I had written this article for my blog in December 2019 stating that according to the newspaper Mint dated 19th Nov 2019, former Prime Minister and economist Dr. Manmohan Singh has cautioned that while India is not yet in stagflation territory, it would be prudent to watch out for increased risks of such an event occurring.
Last year, Moody’s Analytics, research arm of ratings agency Moody’s, said that India had entered into a stagflation phase with notably weaker growth but inflation still stubbornly high. Fitch ratings had also said that that the combination of high inflation and slow GDP growth implies that India may have entered into stagflation. Technically, it was not right to say India is faced with stagflation then in Dec 2019. But, today it looks that Moody Analytics might prove to be true….

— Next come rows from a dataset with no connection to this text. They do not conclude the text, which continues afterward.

# negative regulation of antibacterial peptide biosynthetic process

Organism: Rattus norvegicus
Source: Gene Ontology annotations
Aspect: biological process
Evidence codes: IEA electronic annotation

Any process that stops, prevents, or reduces the frequency, rate, or extent of antibacterial peptide biosynthesis.

Genes annotated directly (1):
- Spink5 (serine peptidase inhibitor, Kazal type 5): involved in, IEA

Identifier: GO:0002809
Synonyms: down regulation of antibacterial peptide biosynthetic process; down-regulation of antibacterial peptide biosynthetic process; downregulation of antibacterial peptide biosynthetic process
Parent terms: is a negative regulation of antibacterial peptide production; is a negative regulation of antimicrobial peptide biosynthetic process; is a regulation of antibacterial peptide biosynthetic process
Regulates: negatively regulates antibacterial peptide biosynthetic process
GO term: positive regulation of cell development
Species: Macaca mulatta
Database: Gene Ontology annotations
Description: Any process that increases the rate, frequency or extent of the progression of the cell over time, from its formation to the mature structure. Cell development does not include the steps involved in committing a cell to a specific fate.
Identifier: GO:0010720
Parent terms: is a positive regulation of cell differentiation; is a regulation of cell development
Regulates: positively regulates cell development
Child terms with annotated genes: positive regulation of cell morphogenesis (14); positive regulation of skeletal muscle fiber development (7); positive regulation of neurogenesis (90); positive regulation of cardiac muscle fiber development (1); positive regulation of endothelial cell development (6); positive regulation of chondrocyte development (1); positive regulation of cell maturation (6); positive regulation of hemopoiesis (104); positive regulation of intestinal epithelial cell development (1); positive regulation of type B pancreatic cell development (1)
Aspect: biological process
Evidence codes: IEA electronic annotation

Genes annotated directly (1):
- IL34 (interleukin 34): involved in, IEA

Further genes annotated to more specific terms (208):
ZMIZ1, QKI, VEGFA, PLA2G3, TNFRSF1B, EP300, SOX4, PRKDC, RHOH, CSF1, CBFB, VIM, CCR1, IL23A, RARA, KAT5, BDNF, WNT2, EGR2, ADAM7, NOTCH1, DSCAM, MYF6, GPRASP3, GATA3,
FOXO3, RASSF10, FMR1, RASGRP1, POU4F2, TMPRSS12, MME, TMEM64, IHH, NUMB, PCID2, HES1, IL6, MAP6, VSIR, SOCS5, LMOD3, GLI3, SEMA4D, SERPINF1, PRKCH, ZBTB1, PTN, IFNG, IL17A,
SMARCD3, VNN1, DUSP10, ISLR, CD4, BRD2, OBSL1, ZNF335, MMP14, TNFRSF11A, DCSTAMP, OPRM1, SOX11, FXR1, SHH, DBN1, METRN, TGM2, RELN, TESC, TAPBPL, F11R, LEF1, EEIG1, BMP4,
CDH5, SPI1, TNFSF11, BMPR2, PLXNB1, SYK, ROBO2, SEMA7A, EVI2B, HAX1, IL4I1, ZFP36L1, AGER, IL4, KLHL25, SOX8, TLR9, MYOG, FZD3, PLXND1, TNFSF9, PPARGC1B, TRIM32, ZFYVE27, SOX13,
KHDC3L, MALT1, PIK3R6, JUP, ZAP70, ZBTB16, IL12B, TM4SF19, BCL6, PCK1, HSF1, ZNF365, DDRGK1, MAP3K13, KDM1A, ATP11C, SHANK3, AP3B1, ROBO1, RIPK1, IL36B, MEGF8, FADD, CUL7, MDK,
IL1B, TRAF6, ZBTB7B, RHOA, ROBO3, CD74, SOX10, PLAG1, DISC1, PAFAH1B1, IL2, AXL, TNF, AMBRA1, TENM4, CAPRIN1, SS18L1, DCT, CD46, ACTN3, PRKCZ, NOTCH2, PROC, SHOX2, XBP1,
ADD1, SMAD7, CAPRIN2, NUMBL, SPEN, TREM2, GPER1, OPA1, TGFB1, DLK1, SOCS1, NXPE3, GOLGA4, LRP2, POU4F1, CDC45, PF4, FOXP3, MYF5, SERPINE2, ISLR2, CTNNB1, NCKAP1L, BIN1, CUX2,
PRKCI, GAS6, CLEC7A, RUNX3, FES, RAG1, BNC1, S1PR2, PLXNB2, MAMU-DRA, HCLS1, NKAP, PLXNC1, RAB21, MYOD1, ANKRD27, CHODL, CORO1C, RUNX1, TRPV2, NEURL1, IL18, NLRP3, CASP8, SIRT2,
FBXW8, CDH2, SART1, FXR2, CX3CR1, RFX3, INPP5D, ANXA1
Organism: Danio rerio
Source: Gene Ontology annotations
Aspect: biological process
Evidence codes: IEA electronic annotation; ISS sequence or structural similarity

Genes annotated directly (2):
- atg4b (autophagy related 4B, cysteine peptidase): involved in, ISS
- atg16l1 (autophagy related 16 like 1): involved in, IEA

Further genes annotated to more specific terms (6):
snx30, atg5, atg9b, atg13, atg4da, snx7

GO term: microautophagy
A type of autophagy where cytosolic components are ingested by late endosomes, lysosomes or yeast-type lytic vacuoles by direct invagination of the compartment membrane without prior sequestration into an autophagosome. The engulfing membranes fuse, resulting in the lysosomal delivery of the cargo wrapped in a single membrane derived from the invaginated lysosomal membrane.
Identifier: GO:0016237
Parent terms: is a autophagy
Child terms with annotated genes: piecemeal microautophagy of the nucleus (7)
Increased vertebral height
Homo sapiens, Human Phenotype Ontology gene annotations

Increased top to bottom height of vertebral bodies.

Identifier: HP:0004570
Synonyms: Tall vertebral bodies
Parent terms: is a Abnormal vertebral body morphology
Child terms with annotated genes: Tall lumbar vertebral bodies (1)

Genes with this phenotype in their diseases (10):
- CCDC8 (coiled-coil domain containing 8 subunit of 3M complex): 3M syndrome (ORPHA:2616, very frequent); 3M syndrome 3 (OMIM:614205, 2/6)
- CUL7 (cullin 7): 3M syndrome (ORPHA:2616, very frequent); 3M syndrome 1 (OMIM:273750, 2/2)
- DOT1L (DOT1 like histone lysine methyltransferase): Nil-Deshwar neurodevelopmental syndrome (OMIM:621265, 1/5)
- ERI1 (exoribonuclease 1): spondyloepimetaphyseal dysplasia, Guo-Campeau type (OMIM:620663, 1/1)
- FGFR3 (fibroblast growth factor receptor 3): camptodactyly-tall stature-scoliosis-hearing loss syndrome (OMIM:610474)
- ITCH (itchy E3 ubiquitin protein ligase): syndromic multisystem autoimmune disease due to ITCH deficiency (OMIM:613385, 1/1)
- MAN2B1 (mannosidase alpha class 2B member 1): alpha-mannosidosis (OMIM:248500)
- OBSL1 (obscurin like cytoskeletal adaptor 1): 3M syndrome (ORPHA:2616, very frequent)
- PPP1R15B (protein phosphatase 1 regulatory subunit 15B): microcephaly, short stature, and impaired glucose metabolism 2 (OMIM:616817, occasional)
- TRPV4 (transient receptor potential cation channel subfamily V member 4): Autosomal dominant brachyolmia (ORPHA:93304, very frequent)

Genes in whose patients this phenotype was looked for and not seen (1):
- ERI1 : Hoxha-Aliu syndrome (OMIM:620662, 0/3)

Further genes annotated to more specific terms (1):
NOTCH2
Organism: Schizosaccharomyces pombe
Source: PomBase single-locus phenotype annotations

Genes whose perturbation gives this phenotype (2):
- trm732 (tRNA methylation protein): trm732delta (deletion, cell growth assay) PMID:25404562
- trm734 (protein Trm734): trm734delta (deletion, cell growth assay) PMID:25404562

Phenotype: normal tRNA guanosine 2'-O-methylation
A cellular process phenotype observed in the vegetative growth phase of the life cycle in which the posttranscriptional methylation of a guanosine residue in a tRNA molecule to form 2'-O-methylguanosine is normal (i.e. indistinguishable from wild type).
Identifier: FYPO:0007018
Synonyms: normal tRNA 2'-O-methylguanosine formation; normal tRNA Gm formation; normal tRNA guanosine 2'-O-methylation during vegetative growth
Parent terms: is a normal tRNA methylation
NCI H23
Homo sapiens, Harmonizome dataset BioGPS Cell Line Gene Expression Profiles

Set type: cell line
Association: gene-cell line associations by differential expression of gene across cell lines
Measurement: gene expression by microarray

High expression (878):
CLEC1A NAB2 PLTP TRMT9B DHX57 CYP2E1 CAMP MYCL WNT2 CHRNA9 ZNF467 KLRC3 ECEL1 ESR2 ICAM5 KCNK15 SPOCK2 OPLAH MAFK MS4A6A NR4A2 TLE2 BHMT OSGIN2 KCNB1
CACNA1F CHGB DDX27 CER1 LRRC23 ZNF696 FOXE1 GABRD ATF6 TG LRCH3 PNMA3 CLBA1 DNAI4 PDZD7 IFNA17 ZNF268 PHF20L1 KCMF1 ZNF623 FOXC1 GABARAPL1 PRR4 WDR45 KMT5B
NCSTN KCNJ6 DDIT3 OSER1 RB1CC1 CPE CYP1A2 MCL1 PTP4A2 DCAF8 ABCA11P ZFTRAF1 TGS1 CLIP1 SLC2A3 TMEM134 ZNF354A TFPI2 ATG101 NCOA2 PNRC1 SLC38A2 HTATSF1 HBP1 SP3
CEBPB RPL8 MRGBP ZFP64 JUND PDIA6 SERINC3 MBTPS1 KPNA4 FAM53C RPN2 EGR4 PDE4B IFNGR2 ZFR TCIM TGIF1 PPP4R3A MRPL24 SPATA2L PRELID3B IGF1R MLF2 ELMO2 POGK
TIMP1 RALGAPB GNMT OS9 ADAR UNC50 NCOA6 TFAP2C OR7E37P NR4A1 SMG5 EFR3A NFE2L2 SENP6 BCL9 THADA S100A11 DAP3 OPRPN WDR5B GZMH C22orf46P SLC39A2 CBARP FBXO2
SPATA6 CA11 SUSD4 OTOF ART4 TAF1 CNNM4 IFNA4 TBKBP1 IFT88 ABCA7 TSPYL2 IL36A LAMP3 H1-1 SLC22A8 PPFIA1 NCOA3 ATG7 PNO1 ADGRB1 PPP6R3 GSS RASSF8 SCD5
TGOLN2 R3HDM2 PCOLCE2 ZMYND11 CHST2 SLC35H1 PRDM12 C8orf33 INO80B UBE2Z KDM2A EGR1 UBE2Q1 PRAMEF12 ADRA2C ONECUT2 XPOT CEBPD CPTP GRINA ARNT ZNF7 NDUFS8 PTP4A1 FAF2
SLC52A2 CTDSP1 ARF3 ERGIC3 B4GALT3 GTF3C2 STAU1 DCTN1 RPL30 NRDC IER2 PEX10 ETF1 DNAJC16 SLC2A4RG FBXO11 FOXJ2 CTNNBL1 PTK2 STX4 NFKB2 PRCC ZNF217 C1RL CSN2
HS1BP3 TMEM41B BET1 SBNO1 ATP5F1E OPCML MAN2B2 SIK3 ZMYM4 UBTF FBXO42 MEAF6 STYK1 CDK17 ZKSCAN3 PART1 PDK4 PDE7B PALMD S100A8 MYCN SLC5A5 CATSPERZ KIR2DL2 THNSL2
CCDC7 ZBTB10 ARL14 ADCYAP1R1 MAP3K14 PTP4A3 SCG2 SEZ6L SLC17A7 REL CCNT1 PCMTD2 TDRD12 GAB1 SLC5A2 RPS6KB2 MAP7D3 ATP2B1 LIF ADAM17 SHC1 STAT3 TTPAL PPP1CA MRTFB
SLC50A1 NEBL PPP4R3B AKIRIN1 FXYD1 ARHGEF11 DHRS12 YY1AP1 DFFA CHMP1B APCS TAB2 KCNG1 OPHN1 MAGED2 LRPPRC AP4S1 YTHDF1 HNRNPK MYL12A ATP1B3 ONECUT1 METTL1 SLC28A1 HEXIM1
STX16 KRAS ERP29 IFNA14 PPP1R11 RPS27 UBE4B QTRT2 GNL3LP1 MC3R JUNB ZNF14 WASL SOS1 KDM6B EPOR BICRAL GPR37 ZNF16 RBBP9 RNLS UNC119B ZNF768 MEP1B GCFC2
HAX1 ERF USP14 PTPRN WFDC2 MYO7A EMILIN2 FAM86C1P DAPK2 STC1 SYT5 RYR1 AGMAT CRH NFAT5 STAB2 GLI1 CCL20 PER1 ARTN HRG KDM4A TYMP PFDN4 PYHIN1
CCN5 BICD1 AMELY TEK DENND5B GPATCH8 APMAP CYTH1 SYT13 ZNF638 CCL5 N4BP3 TSKS CCZ1 FHL1 TOB2 VPS28 CTDSP2 VWA5A PGGHG SEMA4C SLC39A1 ROBO3 LGMN TAF1B
ATRAID E2F6 LGSN KCNA4 CEP164 PCNP ZNF84 PDGFRL CDH20 MYL12B P2RX4 SELP SLC2A9 DNAH7 CNKSR2 PCSK1N ZCCHC8 NIT1 KTN1 POLD4 ZNF140 RBM39 PHF21A RAB22A HSF4
GUCY1B2 MSL2 ZFAND3 GPX4 SLC39A4 RPL37 RAB6A AARS1 TPT1 RHAG PREPL CYSLTR2 ZNF12 ADRA1D OCLN KDM3A CLDN10 HSF1 SAT1 SPIN1 FADD MERTK USP21 ZNF219 ARMCX2
METTL25B IBSP SEMA6B ZC3H3 HSPA9 SLC12A5 TSPY1 CPS1 SPRYD7 PTH1R CSPG5 OLFM1 NPTX2 RORB KLRK1 FAM153A PTPRH C22orf31 SERPING1 CD8A NPY SVEP1 SLC19A3 CYP26A1 SIRPB1
RELB CCZ1B NR4A3 UNC93B1 BBOF1 OR10H3 GPR50 CLSTN3 TRIM48 CAMKV RBM34 PPP1R1A ZNF276 SMG6 CNKSR1 TAL1 ZMYM1 SCRIB HUWE1 STAT5B HYOU1 MAPK8IP1 TIGAR NPFF LRP10
DCC EIF4G3 LSM14B TFB2M PTPN12 BTBD2 RPP38 CACNA1I TRMT61B NFIL3 SIK1 DNAJB9 KLK13 F8 KCNF1 LRIF1 CYP3A43 TESMIN SETD1A EFNA1 SINHCAF NPEPL1 POMZP3 SMG7 GLG1
TMSB4Y SEPTIN2 PEAK1 GREM2 LAPTM4A PHC1 DGAT1 IQSEC2 H2BC21 PTMS ZSCAN18 NRBP1 YBX3 CLSTN1 CLCN2 HECW1 KDM5A NRSN2 OCRL SVIL ABITRAM NADK RPL22 PAPOLB VIPR2
PCBP2 GCNT4 GLO1 ERC2-IT1 CHRNA2 CSRNP2 B4GALT7 KLHL24 C1orf56 ARHGAP24 ANKMY1 FBXW11 TCFL5 GRAMD1B YY1 C1S RAP2B IZUMO4 SIGLEC5 STAG2 PPT1 FBXO24 BBC3 KLF11 IFT20
OSMR LINC01558 ASXL2 C2orf42 EDEM2 CNNM1 NTS TNFSF10 UCN NCAN GNAL LPAR3 TNNI3 PLEK SEMA6D CNR2 PRDM13 SCUBE3 RGS6 PTPRO FAM50A CDH10 TRIB1 CCT4 SLAMF7
GRPR SPRED2 ZBTB39 GNA14 RPAP2 RND2 TBL1X CSNK1D ITSN2 NDST2 METTL8 IGF2BP3 NDUFV1 MAGI2 IL6ST PABPC3 PDIA5 GPR135 ISCU MEPCE DPM1 MYH15 ZNF384 SUPT7L STUM
RNF114 INPPL1 STRAP SLC39A14 SUMO1 CYP24A1 NIPAL2 TRO AIP RUVBL1 MNT SSB PUS7 PSEN1 LY86 GBA1LP PCGF1 F10 BCL7B BASP1 PIP DAXX PMS2P5 HSPA4 PNPLA6
PLD3 CDC50A CACTIN AVPI1 VPS8 LAMA2 FAM114A2 CREM PRKAR1A YPEL5 UBE2H TBC1D15 UGGT2 PYGL IL19 RSPH6A MEF2D DND1 PRODH2 PGAP3 NRG2 ACTR2 EZH1 ZNF358 DOCK6
CLK4 NBN RPS21 ATP6AP2 EBAG9 SUPT6H TNFSF18 E2F5 PEX5 PNMA8A H6PD ADRA1A ITGB1 DYNC2I1 FLT4 HOMER1 ZNF606 KCNQ2 SPAG4 MAGEA4 CD7 OR7E156P IL6R LAMC3 SYP
GJC2 STAT4 CANX GMEB2 COA4 H2BC7 HTR5A SECISBP2 NFYC CRIP1 TINF2 ZNF839 ATG14 TMEM131 TLR5 S100A12 STK4 CD5 RIOX2 HNRNPA0 PIAS3 SLC1A7 DDX19A ANKRD53 IMMT
IFNB1 PFKFB2 NELFCD ENSA RNF10 ISYNA1 INTS3 YWHAB CERS6 SLC35F6 CUX1 LAMTOR2 LANCL1 PYCR1 CKS1B GALNS PDE8A GABARAPL3 BAZ2A SHARPIN DMTF1 PIGV POMT2 GNAS CDK2AP1
TRPC4AP UBE2NL PLPPR2 TLX1 MTMR3 PRB1 WAC SLC6A13 EFNB1 FAM86B1 GATAD1 DAPK3 LAX1 MOGS MIA2 DDX3X SLC9A1 PCBP1 KCTD13 GPAA1 ELK1 CHAC1 ZNF335 SEM1 SLC35E2B
RNF44 TEX261 SCFD1 ZBED1 BCL11A AGFG1 CD40 TET3 ZBTB22 NFS1 CUL3 PUM1 ZCCHC4 RAD50 RPL39 SGPL1 SNAP25 RNF13 FNDC3B INSL3 ATP6V1G1 HSPBAP1 FANCC RHPN1-AS1 ADGRB2
GPR183 CRMP1 ENTPD5 DZANK1 GORASP2 CCDC30 LHX3 PRRX2 RELN CALCB ECHDC2 MASP1 CD27 AICDA RAE1 F5 PCK2 KATNIP PMS2P2 PARP6 ACP1 SEMA3A ZBTB35 TAS2R4 RAPGEF3
ACTR5 TRPV4 HS2ST1 SPATA31C2 ULK1 RPS6KB1 CCDC92 KCNQ3 SMYD5 HOXC13 TCHH RETREG2 SPAG8 GAS8-AS1 PRR13 PFDN2 NIPBL H2BC10 LMAN1L EHD3 PMS2P1 UBC DTNB ZFAND5 COPZ1
H2AC25 TENT5A TRIM15 SLC17A4 CORO1B NPTX1 SPR TMA16 GNPDA1 ISG20L2 ATP6V1C1 COA7 RSF1 NCOR2 MTHFD2 PRRC2B ZNF334 PRB3 DENR CALCA FBXO28 DUSP12 NKX6-1 AP5Z1 NGRN
LMAN1 MED1 HCG4B RAB3IL1 GTPBP4 MUM1 ADGRL1 CRIPT C11orf24 HDAC3 YES1 CLU MYBPC3 CLINT1 LPCAT3 VAPB CASQ1 ZBTB14 CAD SLC35E3 FCGRT NR2F1 ACTR10 GHRH CDKL3
NLRP2 ALK RAB6B CLSTN2 SLC22A14 MAGEC2 OR7A5 NINL DNAAF1 IL13 PDE4D GRM6 RETREG3 NOX5 MBD5 GJA3 SHANK2 DUOX1 SYF2 RNF103 SPACA9 MAN1B1 CACNG2 OR2H2 UBIAD1
PUM2 AMPD2 PTAFR

Low expression (359):
PSIP1, PTTG1, SEC13, NDUFB6, SEPTIN9, SNX1, COX6B1, ACTN4, JPT1, PGD, MAP2K1, URM1, PRPS1, ARHGAP17, RRM1, UBR7, GSTO1, ZDHHC6, PDXDC1, CDKN3, RBX1, SAP30, PRC1, APIP, CDK1,
CHCHD7, TLCD3A, CEP55, SHCBP1, TMX2, TTF2, MELK, BLMH, SPCS3, RANBP6, AURKB, GPI, DEF8, GLRX, CCNB2, ASPM, ACAT2, TACC3, FN3KRP, QARS, COQ6, COX7B, CYB5R3, HELZ, CYB561D2,
CENPM, UQCRC1, ABHD17B, PSMD6, FARP1, MPRIP, SNRNP25, TUBB4B, MRPL39, CENPF, KIF23, CDC20, SLC25A46, CENPU, BIRC5, CISD1, TUBB3, ELOVL6, IVD, PDXK, NNT, KDM1A, CCND3, MAD2L1, RMDN3,
GLE1, SPC25, NDUFA2, PARPBP, HMGB2, PBK, ACYP1, ZMIZ1, RPSA, ASF1A, TJP2, NRL, FEN1, CARS2, RHOBTB3, DCTN3, MRPS34, TPX2, OXR1, ENDOG, ECT2, HSDL2, KIF18B, MCUR1, ASCC3,
ETFA, NDUFS3, NDUFS7, AKR1A1, ELF4, ARL6IP1, PLEKHM1, CDCA8, TECR, ARL6IP5, FH, TPP2, MCMBP, GALE, PIMREG, OIP5, SMARCA4, THYN1, KIF20A, MEGF9, BUB1B, FAM111A, SMARCA2, PLIN3, IFIT2,
ZDHHC13, HMMR, TGFBR2, PACSIN2, DONSON, SKP2, NEK2, GPX1, ARPP19, EIF3K, CDR2, NAP1L4, PFKP, TPGS2, NUP62, NUDT15, NUSAP1, TALDO1, DLAT, SEC24A, RRAGA, TAOK3, UCHL3, ITPR3, TIPIN,
TUBA1B, DPP3, HSD17B12, CCNA2, ZWINT, TMEM126B, GPSM2, TBC1D1, MCUB, SYNJ1, GALK2, ZFTA, KCTD9, EIF2S3, CENPA, LGALS3BP, LSM3, ANXA11, ACO1, SMC4, PLAA, HINT1, HERC1, NAA16, RUVBL2,
MKRN2, CKAP2, TTK, ANKRD10, PARP4, ELOVL1, PPP2R3C, NOAZFP, PTTG3P, ASH2L, KIF4A, NDUFAF1, AP5M1, DPF2, FAH, KIF18A, ECPAS, MRPL23, BID, S100A13, TTC23, DEPDC1, RACGAP1, USP3, TIMM10,
COPS3, CAMK1, FRG1, CIB1, KPNA2, TFPT, UBA3, TAS2R16, HMGB3P1, EIF2B3, KIF14, PLSCR1, HJURP, UQCR10, PPP2R1B, CDC25C, KIF11, BARD1, MRPL35, SUN2, SAE1, SFT2D2, DDT, CCNB1, XRCC1,
SP100, ZMAT5, ZW10, DNAJC9, POLR2L, NDUFB3, LYZL6, KIF2C, LARS2, PSRC1, CASP7, DLGAP5, H4C3, NPRL2, TFDP1, PPA1, MALT1, GADD45GIP1, ATP6V1E1, EPB41L2, PHLDA3, GPATCH1, SLC25A5, ATP5MC3, BUB3,
POP4, PHGDH, RNF8, TUBB, PALB2, DNM2, GBE1, GLUD2, CCNG1, SLC25A1, TLN2, CLP1, TOP2A, MORC2, SMC6, NDUFA3, PPIF, FDFT1, BDH2, SRSF3, NUDT1, ESPL1, ARFGAP2, PALLD, STRA13,
ARMH3, GAB2, RNPEP, CNN3, LDHA, SLC31A1, MRPS16, NCAPG, NT5DC2, SNRPA, PLGRKT, BUB1, FBXL5, HK1, DBF4, NDUFB8, SUCLG2, PRDX2, SEPTIN8, B2M, TMEM243, DPP8, ASB6, CLIC1, BABAM1,
DTYMK, KLHL7, DCXR, HMGB3, BAZ1A, USO1, CDC14B, SNRPD1, NCAPD3, ITGB3BP, MTMR2, PCNA, NUDC, RPA1, SCML1, MOCS2, GINS2, SND1, RHBDF1, FDX1, DERA, ABCB7, RPL14, TTLL7, PTS,
RRM2, TMEM38B, MIS18A, CHCHD2, CENPN, FXYD5, PDHB, GALNT1, PCLAF, CTPS2, MTR, SNRPD3, BSCL2, MKI67, SFXN3, MGRN1, USP4, SLC39A8, DDX39A, NAA60, TIMM8B, TKT, PANK4, SH2B3, RP2,
IDH2, GDF11, HIKESHI, GSPT1, AK1, FOXM1, NDUFB7, ZNF195, MZT2A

A sharp decline in consumer spending in the European Union and the United States will reduce imports of consumer goods from developing countries. Developing countries, particularly those dependent on tourism and commodity exports, face heightened economic risks. Global manufacturing production could contract significantly, and the plunging number of travellers is likely to hurt the tourism sector in small island developing States, which employs millions of low-skilled workers.
Before the outbreak of the COVID-19, world output was expected to expand at a modest pace of 2.5 per cent in 2020, as reported in the World Economic Situation and Prospects 2020.
On 12th March 2020 Beijing News.Net has carried a news article that a range of financial institutions around the world have admitted that the corona virus pandemic would have a hard impact on the world economy. Countries around the world are facing the upcoming slowdown. US Federal Reserve has already slashed interest rates by a half-point, CNN reported. Though the likelihood of inflation is low, the threat of stagflation is for real. The global uptick in the Gross Domestic Product (GDP) could be as low as 1 percent this year, reports the Institute for International Finance (IIF) in last week of March 2020.
Stagflation is an economic cycle in which there is a high rate of inflation and also stagnation. Inflation occurs when the general level of prices in an economy increases, which means value of money falls. Stagnation occurs when the production of goods and services in an economy slows down or even starts to decline.
Stagflation, in this view, is caused by cost-push inflation. Cost-push inflation occurs when some force or condition increases the costs of production. This could be caused by government policies (such as taxes) or from purely external factors such as a shortage of natural resources or in a situation like war. Stagflation slows economic growth and creates rather high unemployment. It can also be defined as inflation and a decline in gross domestic product (GDP). But, a fact of stagflation is that real estate and commodities like gold, silver and platinum do well. Investment in these assets is a good decision.
Stagflation is costly and difficult to eliminate, both in social and fiscal terms. There are only a few examples in history and the most notable one occurred in the 1970s in the United States. The onset of stagflation In the 1970s was blamed on the US Federal Reserve’s unsustainable economic policy during the boom years of the late 1950s and 1960s. The Fed moved to keep unemployment low and boosted overall demand for products and services in the 1960s. However, the unnaturally low unemployment during the decade triggered something called a wage-price spiral. The wage-price spiral is a macroeconomic theory used to explain the cause-and-effect relationship between rising wages and rising prices, or inflation. The wage-price spiral suggests that rising wages increase disposable income raising the demand for goods and causing prices to rise.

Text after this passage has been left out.